End-to-end simultaneous speech translation (SimulST) outputs translation while receiving the streaming speech inputs (a.k.a. streaming speech translation), and hence needs to segment the speech inputs and then translate based on the current received speech. However, segmenting the speech inputs at unfavorable moments can disrupt the acoustic integrity and adversely affect the performance of the translation model. Therefore, learning to segment the speech inputs at those moments that are beneficial for the translation model to produce high-quality translation is the key to SimulST. Existing SimulST methods, either using the fixed-length segmentation or external segmentation model, always separate segmentation from the underlying translation model, where the gap results in segmentation outcomes that are not necessarily beneficial for the translation process.
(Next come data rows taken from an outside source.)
One subsystem of AGORA2 Streptococcus agalactiae BSU252, a genome-scale metabolic model of Streptococcus agalactiae BSU252, version 2.01: 18 reactions and 3 genes.

reaction | equation | compartment | EC | gene rule | PMID
Hydrolysis of L-alanyl-L-aspartate | L-alanyl-L-aspartate + H2O <=> L-alanine + L-aspartate | cytosol | 3.4.11.23 | (SAG0092_RS116980 or QOR44_RS04050) or SAG0092_RS115910 | -
Hydrolysis of L-alanyl-L-glutamine | L-alanyl-L-glutamine + H2O <=> L-alanine + L-glutamine | cytosol | 3.4.11.23 | (SAG0092_RS116980 or QOR44_RS04050) or SAG0092_RS115910 | -
Hydrolysis of L-alanyl-L-glutamate | L-alanyl-L-glutamate + H2O <=> L-alanine + L-glutamate | cytosol | 3.4.11.23 | (QOR44_RS04050 or SAG0092_RS116980) or SAG0092_RS115910 | -
Hydrolysis of L-alanylglycine | L-alanylglycine + H2O <=> L-alanine + Glycine | cytosol | 3.4.11.23 | (SAG0092_RS116980 or QOR44_RS04050) or SAG0092_RS115910 | -
Hydrolysis of L-alanyl-L-histidine | L-alanyl-L-histidine + H2O <=> L-alanine + L-histidine | cytosol | 3.4.11.23 | (SAG0092_RS116980 or QOR44_RS04050) or SAG0092_RS115910 | -
Hydrolysis of L-alanyl-L-leucine | L-alanyl-L-leucine + H2O <=> L-alanine + L-leucine | cytosol | 3.4.11.23 | (QOR44_RS04050 or SAG0092_RS116980) or SAG0092_RS115910 | -
Hydrolysis of L-alanyl-L-threonine | L-alanyl-L-threonine + H2O <=> L-alanine + L-threonine | cytosol | 3.4.11.23 | (SAG0092_RS116980 or QOR44_RS04050) or SAG0092_RS115910 | -
Hydrolysis of L-methionyl-L-alanine | H2O + L-methionyl-L-alanine <=> L-alanine + L-methionine | cytosol | 3.4.11.23 | (QOR44_RS04050 or SAG0092_RS116980) or SAG0092_RS115910 | -
Hydrolysis of Glycyl-L-methionine | Glycyl-L-methionine + H2O <=> Glycine + L-methionine | cytosol | 3.4.11.23 | (SAG0092_RS116980 or QOR44_RS04050) or SAG0092_RS115910 | -
Hydrolysis of Glycyl-L-asparagine | Glycyl-L-asparagine + H2O <=> L-asparagine + Glycine | cytosol | 3.4.11.23 | (SAG0092_RS116980 or QOR44_RS04050) or SAG0092_RS115910 | -
Hydrolysis of Glycyl-L-aspartate | Glycyl-L-aspartate + H2O <=> L-aspartate + Glycine | cytosol | 3.4.11.23 | (SAG0092_RS116980 or QOR44_RS04050) or SAG0092_RS115910 | -
Hydrolysis of Glycyl-L-glutamine | Glycyl-L-glutamine + H2O <=> L-glutamine + Glycine | cytosol | 3.4.11.23 | (QOR44_RS04050 or SAG0092_RS116980) or SAG0092_RS115910 | -
Hydrolysis of Glycyl-L-glutamate | Glycyl-L-glutamate + H2O <=> L-glutamate + Glycine | cytosol | 3.4.11.23 | (QOR44_RS04050 or SAG0092_RS116980) or SAG0092_RS115910 | -
Hydrolysis of Glycylleucine | Glycylleucine + H2O <=> Glycine + L-leucine | cytosol | 3.4.11.2 | (QOR44_RS04050 or SAG0092_RS116980) or SAG0092_RS115910 | -
Hydrolysis of Glycylphenylalanine | Glycylphenylalanine + H2O <=> Glycine + L-phenylalanine | cytosol | 3.4.11.2 | (SAG0092_RS116980 or QOR44_RS04050) or SAG0092_RS115910 | -
Hydrolysis of Prolylglycine | Glycylproline + H2O <=> Glycine + L-proline | cytosol | 3.4.13.18 | (QOR44_RS04050 or SAG0092_RS116980) or SAG0092_RS115910 | -
Hydrolysis of Glycyl-L-tyrosine | Glycyl-L-tyrosine + H2O <=> Glycine + L-tyrosine | cytosol | 3.4.11.23 | (QOR44_RS04050 or SAG0092_RS116980) or SAG0092_RS115910 | -
Gly-Cys aminopeptidase | Gly-Cys + H2O => L-cysteine + Glycine | cytosol | - | (SAG0092_RS116980 or QOR44_RS04050) or SAG0092_RS115910 | -

Subsystem: Peptide metabolism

In this paper, we propose Differentiable Segmentation (DiSeg) for SimulST to directly learn segmentation from the underlying translation model. DiSeg turns hard segmentation into differentiable through the proposed expectation training, enabling it to be jointly trained with the translation model and thereby learn translation-beneficial segmentation. Experimental results demonstrate that DiSeg achieves state-of-the-art performance and exhibits superior segmentation capability.